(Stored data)
────────

MRPS17 (Saccharomyces cerevisiae): relations recorded in curated interaction databases

MRPS17 interacts with CCR4 (BioGRID) [PMID 29158339]; COX20 (BioGRID) [PMID 27550809]; EHD3 (IntAct/BioGRID) [PMID 11805826, 16429126]; LNP1 (BioGRID) [PMID 22875988]; MRP1 (IntAct) [PMID 16429126, 16554755]; MRPS12 (IntAct/BioGRID) [PMID 16429126, 16554755]; MRPS16 (IntAct/BioGRID) [PMID 12392552, 16429126, 16554755]; MRPS28 (IntAct) [PMID 16429126, 16554755]; MRPS35 (IntAct) [PMID 12392552, 16429126, 16554755]; MRPS5 (IntAct) [PMID 16429126, 16554755]; MRPS9 (IntAct) [PMID 16429126, 16554755]; NAB2 (BioGRID) [PMID 19840948]; PSD2 (IntAct) [PMID 16429126]; PUS7 (IntAct) [PMID 16429126]; TAN1 (IntAct) [PMID 16429126].
MRPS17 is in a complex with EHD3 (IntAct) [PMID 14681455, 25609543, 28154081]; MRP1 (IntAct) [PMID 14681455, 25609543, 28154081]; MRPS12 (IntAct) [PMID 14681455, 25609543, 28154081]; MRPS16 (IntAct) [PMID 14681455, 25609543, 28154081]; MRPS28 (IntAct) [PMID 14681455, 25609543, 28154081]; MRPS35 (IntAct) [PMID 14681455, 25609543, 28154081]; MRPS5 (IntAct) [PMID 14681455, 25609543, 28154081]; MRPS9 (IntAct) [PMID 14681455, 25609543, 28154081].
Organism: Xenopus laevis
Source: Alliance of Genome Resources disease annotations
Evidence codes: IEA electronic annotation

Associated genes (1):
- spg7.L: implicated via orthology, IEA based on SPG7 (Hsa)

Disease: hereditary spastic paraplegia 7
A hereditary spastic paraplegia that is characterized by slowly progressive onset, usually between 18-60 years of age, and generally more severe spasticity and has material basis in mutation in the SPG7 gene on chromosome 16q24.
Identifier: DOID:0110816
Synonyms: autosomal recessive spastic paraplegia 7; hereditary spastic paraplegia, paraplegin type; spastic paraplegia 7; spastic paraplegia type 7; SPG7
Parent terms: is a autosomal recessive disease; is a hereditary spastic paraplegia
Phenotype: decreased glucagon secretion
Species: Mus musculus
Database: Mouse Genome Informatics, Mammalian Phenotype annotations of single-gene genotypes
Description: reduction in the production or release of this hormone secreted by the alpha cells of the islets of Langerhans; it normally plays a role in regulation of blood glucose concentration, ketone metabolism, and other biochemical and physiological processes
Identifier: MP:0002711
Synonyms: reduced glucagon secretion
Parent terms: is a abnormal glucagon secretion

Genes whose perturbation gives this phenotype (9):
- Chrm3 (cholinergic receptor, muscarinic 3, cardiac): Chrm3<tm1Jwe>/Chrm3<tm1Jwe> PMID:15220195
- Pcsk2 (proprotein convertase subtilisin/kexin type 2): Pcsk2<tm1Dfs>/Pcsk2<tm1Dfs> PMID:9192619; Pcsk2<tm1Dfs>/Pcsk2<tm1Dfs> PMID:24456331
- Snap25 (synaptosomal-associated protein 25): Snap25<Bdr>/Snap25<+> PMID:17283335
- Cacna1e (calcium channel, voltage-dependent, R type, alpha 1E subunit): Cacna1e<tm1.1Tsch>/Cacna1e<tm1.1Tsch> PMID:15777780
- Dbh (dopamine beta hydroxylase): Dbh<tm1Rpa>/Dbh<tm1Rpa> PMID:12959968
- Nkx2-2 (NK2 homeobox 2): Nkx2-2<tm1Jlr>/Nkx2-2<tm1Jlr> PMID:9584121
- Kcnj11 (potassium inwardly rectifying channel, subfamily J, member 11): Kcnj11<tm1Sse>/Kcnj11<tm1Sse> PMID:11319559; Kcnj11<Y12stop>/Kcnj11<Y12stop> PMID:17503968
- Il6 (interleukin 6): Il6<tm1Kopf>/Il6<tm1Kopf> PMID:18719127
- Gper1 (G protein-coupled estrogen receptor 1): Gper1<tm1.1Lmlf>/Gper1<tm1.1Lmlf> PMID:18845638
Trmt9b, Trmu, Trnau1ap, Trnt1, Trp53, Trp53bp1, Trp53i11, Trp53i13, Trp53inp1, Trp53inp2, Trp53rka, Trp53rkb, Trpc4ap, Trpm1, Trpm5, Trpm7, Trpm8, Trps1, Trpv2, Trrap, Trub1, Trub2, Tsc1, Tsc2, Tsc22d3,
Tsc22d4, Tsen15, Tsen54, Tsfm, Tsga13, Tshr, Tsku, Tsn, Tsnax, Tspan13, Tspan14, Tspan2, Tspan32, Tspan7, Tspyl1, Tspyl4, Tspyl5, Tsr1, Tsr2, Tssc4, Tssk6, Tstd2, Ttc1, Ttc12, Ttc13,
Ttc17, Ttc19, Ttc23, Ttc33, Ttc39b, Ttc39d, Ttc4, Ttc7, Ttc8, Ttc9, Tti1, Tti2, Ttk, Ttll11, Ttll13, Ttll4, Ttll7, Ttll8, Ttll9, Ttn, Tuba1a, Tuba4a, Tuba8, Tubb2a, Tubb3,
Tubd1, Tubg1, Tubg2, Tubgcp3, Tubgcp6, Tufm, Tulp4, Tunar, Tut1, Tut7, Tvp23a, Twf1, Twf2, Twsg1, Txlnb, Txn1, Txn2, Txndc11, Txndc15, Txndc16, Txndc9, Txnip, Txnl1, Txnl4b, Tyro3,
Tyw1, Tyw2, Tyw3, Tyw5, Tzmp1, U2surp, Uap1, Uap1l1, Uba1, Uba2, Uba3, Uba52, Uba6, Uba7, Ubac1, Ubac2, Ubald1, Ubald2, Ubash3b, Ubb, Ubc, Ube2a, Ube2b, Ube2d1, Ube2d2a,
Ube2d3, Ube2e3, Ube2f, Ube2g1, Ube2g2, Ube2j1, Ube2j2, Ube2l3, Ube2l6, Ube2m, Ube2n, Ube2o, Ube2q1, Ube2u, Ube2v1, Ube2v2, Ube2w, Ube2z, Ube3b, Ube3c, Ube4a, Ube4b, Ubfd1, Ubiad1, Ubl3,
Ubl5, Ubl7, Ublcp1, Ubn1, Ubn2, Ubp1, Ubqln1, Ubqln4, Ubr1, Ubr2, Ubr3, Ubr4, Ubr7, Ubxn1, Ubxn11, Ubxn2a, Ubxn6, Ubxn7, Uchl3, Uchl5, Uck2, Uckl1, Ucma, Uevld, Ufd1,
Ufl1, Ufsp1, Ufsp2, Ugcg, Ugdh, Uggt1, Uggt2, Uhrf2, Ulk1, Ulk2, Unc119, Unc119b, Unc13a, Unc13b, Unc13c, Unc45a, Unc50, Unkl, Upb1, Upf3a, Upk3a, Uqcc2, Uqcc3, Uqcc4, Uqcrc2,
Uqcrfs1, Urb2, Urgcp, Urod, Uros, Usb1, Usf2, Usp1, Usp10, Usp12, Usp13, Usp16, Usp19, Usp2, Usp21, Usp24, Usp28, Usp3, Usp30, Usp31, Usp32, Usp36, Usp39, Usp40, Usp42,
Usp47, Usp53, Usp6nl, Usp9x, Uspl1, Utp11, Utp14a, Utp14b, Utp15, Utp25, Utp3, Utp6, Vamp1, Vamp2, Vamp3, Vamp4, Vamp8, Vangl2, Vapa, Vars2, Vav1, Vav2, Vcam1, Vcpip1, Vdac2,
Vdac3, Vegfd, Vgf, Vgll4, Vim, Vipr1, Virma, Vkorc1l1, Vldlr, Vma12, Vma21, Vma22, Vmac, Vmn1r44, Vmn2r120, Vmp1, Vpreb1a, Vps11, Vps13d, Vps18, Vps25, Vps26a, Vps26c, Vps28, Vps29,
Vps33a, Vps33b, Vps35l, Vps36, Vps37b, Vps37c, Vps37d, Vps41, Vps45, Vps4a, Vps50, Vps51, Vps52, Vps72, Vps8, Vps9d1, Vsir, Vta1, Vwa3a, Vwa3b, Vwa5a, Vwa8, Vwf, Wac, Wapl,
Wars1, Was, Wasf2, Wasf3, Washc1, Washc4, Washc5, Wasl, Wbp1l, Wdfy1, Wdfy2, Wdfy3, Wdfy4, Wdhd1, Wdpcp, Wdr11, Wdr12, Wdr17, Wdr18, Wdr24, Wdr25, Wdr26, Wdr31, Wdr36, Wdr37,
Wdr38, Wdr4, Wdr41, Wdr43, Wdr45b, Wdr47, Wdr48, Wdr5, Wdr53, Wdr54, Wdr5b, Wdr6, Wdr70, Wdr74, Wdr75, Wdr76, Wdr81, Wdr82, Wdr83, Wdr89, Wdr90, Wdr91, Wdr93, Wdr95, Wee1,
Wee2, Wfdc21, Wfdc3, Whamm, Whrn, Wif1, Wipf1, Wipf2, Wiz, Wnt10a, Wnt11, Wnt8a, Wrap53, Wrnip1, Wsb2, Wscd1, Wscd2, Wtap, Wwox, Wwp1, Xbp1, Xiap, Xirp1, Xkr4, Xkr8,
Xpnpep1, Xpo4, Xpo5, Xpo6, Xpr1, Xrcc2, Xrcc3, Xrcc4, Xrcc5, Xrn1, Xtbd1, Xxylt1, Xylt2, Yaf2, Yap1, Yars2, Ybx1, Ydjc, Yeats4, Yif1b, Yipf2, Yipf3, Yipf7, Yjefn3, Ykt6,
Ylpm1, Yod1, Ypel3, Ypel5, Ythdc1, Ythdf2, Ythdf3, Ywhah, Ywhaq, Ywhaz, Yy1, Yy2, Zbbx, Zbed3, Zbed4, Zbed6, Zbp1, Zbtb10, Zbtb17, Zbtb18, Zbtb20, Zbtb21, Zbtb26, Zbtb33, Zbtb4,
Zbtb41, Zbtb45, Zbtb48, Zbtb49, Zbtb6, Zbtb7a, Zbtb7b, Zbtb8a, Zbtb9, Zc3h10, Zc3h11a, Zc3h12c, Zc3h13, Zc3h14, Zc3h15, Zc3h18, Zc3h6, Zc3h7a, Zc3hav1, Zc3hc1, Zcchc14, Zcchc2, Zcchc4, Zcchc7, Zcchc8,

────────

Keeping every character as it is, restate the lines above that run from the line with "Parent terms: is a autosomal" through the line with "- Gper1 (G protein-coupled", both included, and nothing else.

Parent terms: is a autosomal recessive disease; is a hereditary spastic paraplegia
Phenotype: decreased glucagon secretion
Species: Mus musculus
Database: Mouse Genome Informatics, Mammalian Phenotype annotations of single-gene genotypes
Description: reduction in the production or release of this hormone secreted by the alpha cells of the islets of Langerhans; it normally plays a role in regulation of blood glucose concentration, ketone metabolism, and other biochemical and physiological processes
Identifier: MP:0002711
Synonyms: reduced glucagon secretion
Parent terms: is a abnormal glucagon secretion

Genes whose perturbation gives this phenotype (9):
- Chrm3 (cholinergic receptor, muscarinic 3, cardiac): Chrm3<tm1Jwe>/Chrm3<tm1Jwe> PMID:15220195
- Pcsk2 (proprotein convertase subtilisin/kexin type 2): Pcsk2<tm1Dfs>/Pcsk2<tm1Dfs> PMID:9192619; Pcsk2<tm1Dfs>/Pcsk2<tm1Dfs> PMID:24456331
- Snap25 (synaptosomal-associated protein 25): Snap25<Bdr>/Snap25<+> PMID:17283335
- Cacna1e (calcium channel, voltage-dependent, R type, alpha 1E subunit): Cacna1e<tm1.1Tsch>/Cacna1e<tm1.1Tsch> PMID:15777780
- Dbh (dopamine beta hydroxylase): Dbh<tm1Rpa>/Dbh<tm1Rpa> PMID:12959968
- Nkx2-2 (NK2 homeobox 2): Nkx2-2<tm1Jlr>/Nkx2-2<tm1Jlr> PMID:9584121
- Kcnj11 (potassium inwardly rectifying channel, subfamily J, member 11): Kcnj11<tm1Sse>/Kcnj11<tm1Sse> PMID:11319559; Kcnj11<Y12stop>/Kcnj11<Y12stop> PMID:17503968
- Il6 (interleukin 6): Il6<tm1Kopf>/Il6<tm1Kopf> PMID:18719127
- Gper1 (G protein-coupled estrogen receptor 1): Gper1<tm1.1Lmlf>/Gper1<tm1.1Lmlf> PMID:18845638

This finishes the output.